Ivan Reese 2024-10-03 04:10:32
This is fascinating. I've heard of boxer so many times, but never actually seen it before. It's funny to me that they bumped up against many of the same issues / questions we're grappling with in my current Ink & Switch project:
- When duplicating canvas objects that have behaviour, should those duplicates be a deep copy with no shared internals, or should there be some amount of sharing? How do you approach masters/instances? How do the answers change as a result of this taking place in a spatial environment? How do these answers relate to scoping?
- What about names? Where do names live? Why do you give things a name? How do you refer to things that don't have a name?
- How do you connect things together? How do you multiplex / split? How and when do you see the connections?
- Where do values live? If you're going to execute some smaller part of a larger program, how do you feed it values? When do you see those values?
- How do components nest? How do you expand / contract components? How does information flow across component boundaries?

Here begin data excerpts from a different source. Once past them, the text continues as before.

Organism: Homo sapiens
Source: miEAA, GO Annotations indirect mature

microRNAs (7):
hsa-miR-877-3p, hsa-miR-196b-5p, hsa-miR-92a-3p, hsa-miR-26b-5p, hsa-miR-124-3p, hsa-miR-34a-5p, hsa-miR-320a-3p

microRNA set: testosterone dehydrogenase (NAD+) activity (GO:0047035)
GO term: RNA uridylyltransferase activity
Species: Arabidopsis thaliana
Database: Gene Ontology annotations
Description: Catalysis of the reaction: UTP + RNA(n) = diphosphate + RNA(n+1).
Identifier: GO:0050265
Synonyms: poly(U) polymerase activity; polynucleotide uridylyltransferase activity; UTP:RNA uridylyltransferase activity
Parent terms: is a uridylyltransferase activity; is a catalytic activity, acting on RNA
Aspect: molecular function
Evidence codes: EXP inferred from experiment; IBA biological aspect of ancestor; IDA direct assay; IEA electronic annotation

Genes annotated directly (3):
- AT3G45760 (Nucleotidyltransferase family protein): enables, IBA
- HESO1 (Nucleotidyltransferase family protein): enables, EXP PMID:22464194; IDA PMID:25928405; IEA; IBA
- AT2G45620 (Nucleotidyltransferase family protein): enables, EXP PMID:23748567; IDA PMID:25928405; IEA; IBA
amino acid metabolic disorder
Xenopus tropicalis, Alliance of Genome Resources disease annotations

An inherited metabolic disorder that is characterized by impaired synthesis and degradation of amino acids.

Identifier: DOID:9252
Synonyms: amino acid metabolism, inborn error; amino acid metabolism, inborn errors; Amino Acid Metabolism, Inherited Disorders; Congenital Amino Acidopathy; inborn amino acid metabolism disorders; inborn amino acidopathies
Parent terms: is a inherited metabolic disorder
Child terms with annotated genes: hypermethioninemia (4); 2-hydroxyglutaric aciduria (5); serine deficiency (3); methylmalonic aciduria and homocystinuria type cblG (1); adenylosuccinase lyase deficiency (1); cerebral creatine deficiency syndrome (3); organic acidemia (37); GABA aminotransferase deficiency (1); succinic semialdehyde dehydrogenase deficiency (1); gamma-amino butyric acid metabolism disorder (2); multiple acyl-CoA dehydrogenase deficiency (4); lysinuric protein intolerance (1); dicarboxylic aminoaciduria (1); Brunner syndrome (2); 3-hydroxyisobutryl-CoA hydrolase deficiency (1); CASGID syndrome (1); diphthamide deficiency syndrome (3); mitochondrial short-chain enoyl-CoA hydratase 1 deficiency (1); 3-hydroxy-3-methylglutaryl-CoA lyase deficiency (2); neurodevelopmental disorder with spastic paraplegia and microcephaly (1); neurodevelopmental disorder with cardiomyopathy, spasticity, and brain abnormalities (1); immunodeficiency, developmental delay, and hypohomocysteinemia (1); mitochondrial DNA depletion syndrome 5 (1); hyperprolinemia (2); glutathione synthetase deficiency (1); tetrahydrobiopterin (BH4)-deficient hyperphenylalaninemia (4); oxoglutarate dehydrogenase deficiency (2); dimethylglycine dehydrogenase deficiency (1); aromatic L-amino acid decarboxylase deficiency (1); branched-chain keto acid dehydrogenase kinase deficiency (1); cystathioninuria (1); gamma-glutamyl transpeptidase deficiency (1); pentosuria (1); fumarase deficiency (1); isolated sulfite oxidase deficiency (1); 2-aminoadipic 2-oxoadipic aciduria (1); prolidase deficiency (1); carboxypeptidase N deficiency (1); congenital nonspherocytic hemolytic anemia 7 (1); familial hypertryptophanemia (1); nuclear type mitochondrial complex I deficiency 20 (1); hydroxykynureninuria (1); sarcosinemia (1); Hartnup disease (1); systemic primary carnitine deficiency disease (2); propionic acidemia (6); beta-ketothiolase deficiency (1); isovaleric acidemia (1); multiple carboxylase deficiency (2); Albinism (46); Valinemia (1); Glutaric Aciduria (2); homocystinuria (11); histidine metabolism disease (2); cystinuria (3); urea cycle disorder (17); glycine encephalopathy (6); maple syrup urine disease (5); alkaptonuria (1); hyperlysinemia (1)
Evidence codes: IEA electronic annotation

Associated genes (46):
- oat (ornithine aminotransferase): implicated via orthology, IEA based on oatr-1 (Cel)
- gcsh (glycine cleavage system protein H (aminomethyl carrier)): marker via orthology, IEA based on GCSH (Hsa)
- asl (argininosuccinate lyase): implicated via orthology, IEA based on ASL (Hsa)
- gstz1 (glutathione S-transferase zeta 1): implicated via orthology, IEA based on GSTZ1 (Hsa)
- echs1 (enoyl-CoA hydratase, short chain, 1, mitochondrial): implicated via orthology, IEA based on Echs1 (Dme)
- slc36a1 (solute carrier family 36 (proton/amino acid symporter), member 1): implicated via orthology, IEA based on SLC36A2 (Hsa)
- bcat1 (branched chain amino-acid transaminase 1, cytosolic): implicated via orthology, IEA based on Bcat (Dme)
- gls (glutaminase): implicated via orthology, IEA based on GLS (Hsa)
- acy1 (aminoacylase 1, gene 1): implicated via orthology, IEA based on ACY1 (Hsa)
- hykk (hydroxylysine kinase): implicated via orthology, IEA based on Hykk (Dme)
- hmgcl (3-hydroxy-3-methylglutaryl-CoA lyase): implicated via orthology, IEA based on HMGCL (Hsa), Hmgcl (Dme)
- pccb (propionyl-CoA carboxylase subunit beta): implicated via orthology, IEA based on PCCB (Hsa)
- tyr (tyrosinase): implicated via orthology, IEA based on Tyr (Rno)
- aldh6a1 (aldehyde dehydrogenase 6 family member A1): implicated via orthology, IEA based on ALDH6A1 (Hsa)
- bcat2 (branched chain amino-acid transaminase 2, mitochondrial): implicated via orthology, IEA based on Bcat (Dme)
- acad8 (acyl-CoA dehydrogenase family member 8): implicated via orthology, IEA based on ACAD8 (Hsa)
- hibadh (3-hydroxyisobutyrate dehydrogenase): implicated via orthology, IEA based on Hibadh (Dme)
- ivd (isovaleryl-CoA dehydrogenase): implicated via orthology, IEA based on IVD (Hsa)
- hibch (3-hydroxyisobutyryl-CoA hydrolase): implicated via orthology, IEA based on Hibch (Dme)
- pcca (propionyl-CoA carboxylase subunit alpha): implicated via orthology, IEA based on PCCA (Hsa)
- acy1.3 (aminoacylase 1 gene 3): implicated via orthology, IEA based on ACY1 (Hsa)
- aldh18a1 (aldehyde dehydrogenase 18 family member A1): implicated via orthology, IEA based on P5cs (Dme)
- acadsb (acyl-CoA dehydrogenase short/branched chain): implicated via orthology, IEA based on ACADSB (Hsa)
- hmgcll1 (3-hydroxy-3-methylglutaryl-CoA lyase like 1): implicated via orthology, IEA based on Hmgcl (Dme)
- slc25a15.2 (solute carrier family 25 member 15, gene 2): implicated via orthology, IEA based on SLC25A15 (Hsa)
- mat2a (methionine adenosyltransferase II, alpha): implicated via orthology, IEA based on Sams (Dme)
- gpt2 (glutamic-pyruvate transaminase (alanine aminotransferase) 2): implicated via orthology, IEA based on Alat (Dme)
- agxt2 (alanine--glyoxylate aminotransferase 2): implicated via orthology, IEA based on AGXT2 (Hsa)
- mcee (methylmalonyl-CoA epimerase): implicated via orthology, IEA based on MCEE (Hsa)
- shmt2 (serine hydroxymethyltransferase 2 (mitochondrial)): implicated via orthology, IEA based on Shmt (Dme)
- MGC108450 (MGC108450 protein): implicated via orthology, IEA based on SLC25A15 (Hsa)
- nags (N-acetylglutamate synthase): implicated via orthology, IEA based on NAGS (Hsa)
- LOC100498257 (glutamine synthetase): implicated via orthology, IEA based on Gs2 (Dme)
- tars3 (threonyl-tRNA synthetase 3): implicated via orthology, IEA based on THS1 (Sce)
- shmt1 (serine hydroxymethyltransferase 1 (soluble)): implicated via orthology, IEA based on Shmt (Dme)
- phgdh (phosphoglycerate dehydrogenase): implicated via orthology, IEA based on PHGDH (Hsa)
- mat1a (methionine adenosyltransferase I, alpha): implicated via orthology, IEA based on Sams (Dme)
- gpt (glutamic-pyruvate transaminase (alanine aminotransferase)): implicated via orthology, IEA based on Alat (Dme)
- prodh (proline dehydrogenase (oxidase) 1): implicated via orthology, IEA based on PRODH (Hsa)
- tars2 (threonyl-tRNA synthetase 2, mitochondrial): implicated via orthology, IEA based on THS1 (Sce)
- kmo (kynurenine 3-monooxygenase (kynurenine 3-hydroxylase)): implicated via orthology, IEA based on cn (Dme)
- tars1 (threonyl-tRNA synthetase 1): implicated via orthology, IEA based on THS1 (Sce)
- gamt (guanidinoacetate N-methyltransferase): implicated via orthology, IEA based on GAMT (Hsa)
- nat8l (N-acetyltransferase 8 like): implicated via orthology, IEA based on ASPNAT (Hsa)
- oplah (5-oxoprolinase, ATP-hydrolysing): implicated via orthology, IEA based on OPLAH (Hsa)
- cth (cystathionine gamma-lyase): implicated via orthology, IEA based on CTH (Hsa)

Further genes annotated to more specific terms (196):
slc25a32, myo5a, f2, grin2b, hal.2, bckdhb, mmaa, thap11, lmbrd1, psph, slc7a7, f8, slc22a4, prdx1, hcfc1, slc25a18, etfb, LOC100494903, mtr, rabggta, grin2a, kit, hps1, ap3d1, fh,
b3gat3, ogdhl, cpn1, LOC100494743, kynu, f10, bloc1s6, LOC100494295, bloc1s4, otc, hps4, cxcr4, l2hgdh, mitf, bola3, atp1a2, sugct, cat, mmab, duox2, rab38, atp1a1, bche, dtnbp1, dnajc19,
ogdh, pts, LOC108644500, hlcs, kxd1, slc1a1, adk, snapin, htra2, oca2, dct, slc25a1, slc7a9, acsf3, opa3, wdfy4, cad, idh2, gcdh, tat, slc6a9, bloc1s3, cat.3, bloc1s2, slc6a19,
ednra, dph2, rab27a, mlph, pah, acat1, ccz1b, dld, dyrk1a, gpr143l, cacna1f, slc22a5, hps5, uroc1, fah, idh1, cps1, echdc2, g6pd, b3gat1, mthfr, bloc1s5, sod2, adsl, gpx1,
aldh5a1, wdfy3, slc25a13, sucla2, acad9, cbs, d2hgdh, myo5b, slc6a8, bckdk, gss, aass, slc45a2, camkmt, bloc1s1, b3gat2, ap3b1, gldc, gch1, pepd, gnmt, slc25a12, snai2, ca2, mmachc,
nefh, ass1, slc24a5, dmgdh, gatm, bckdha, hpd, serac1, hnf1a, mccc2, ahcy, etfdh, mc1r, btd, hps6, mest, sardh, tafazzin, gclc, clpb, gpr143, dhtkd1, apoe, lipt2, ddc,
mccc1, nfe2l2, cat.2, maoa, slc3a1, pcbd1, arg2, psat1, myo5c, dbt, nsf, timm50, ece1, suox, aldh4a1, vps33a, b3gat1l, mmut, dph5, fkbp1a, dnajc12, hgd, lrmda, ccl5, mmadhc,
auh, gria1, tyrp1, tdo2, arg1, lyst, qdpr, slc7a11, dph1, mtrr, hps3, ggt1, LOC100495198, abat, f12, mrs2, LOC100495907, amt, ngf, etfa, dcxr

- What interface elements need to be big because they need to be easy to see, and which ones need to be big so you can touch them, and when are these in tension?
etc etc.
These are all common questions when designing a visual programming system, naturally. But what's funny to me is just how damn similar Boxer looks to some of the hacky / placeholder prototype work we're doing right now, and the small handful of differences. (Wish I could link to it.)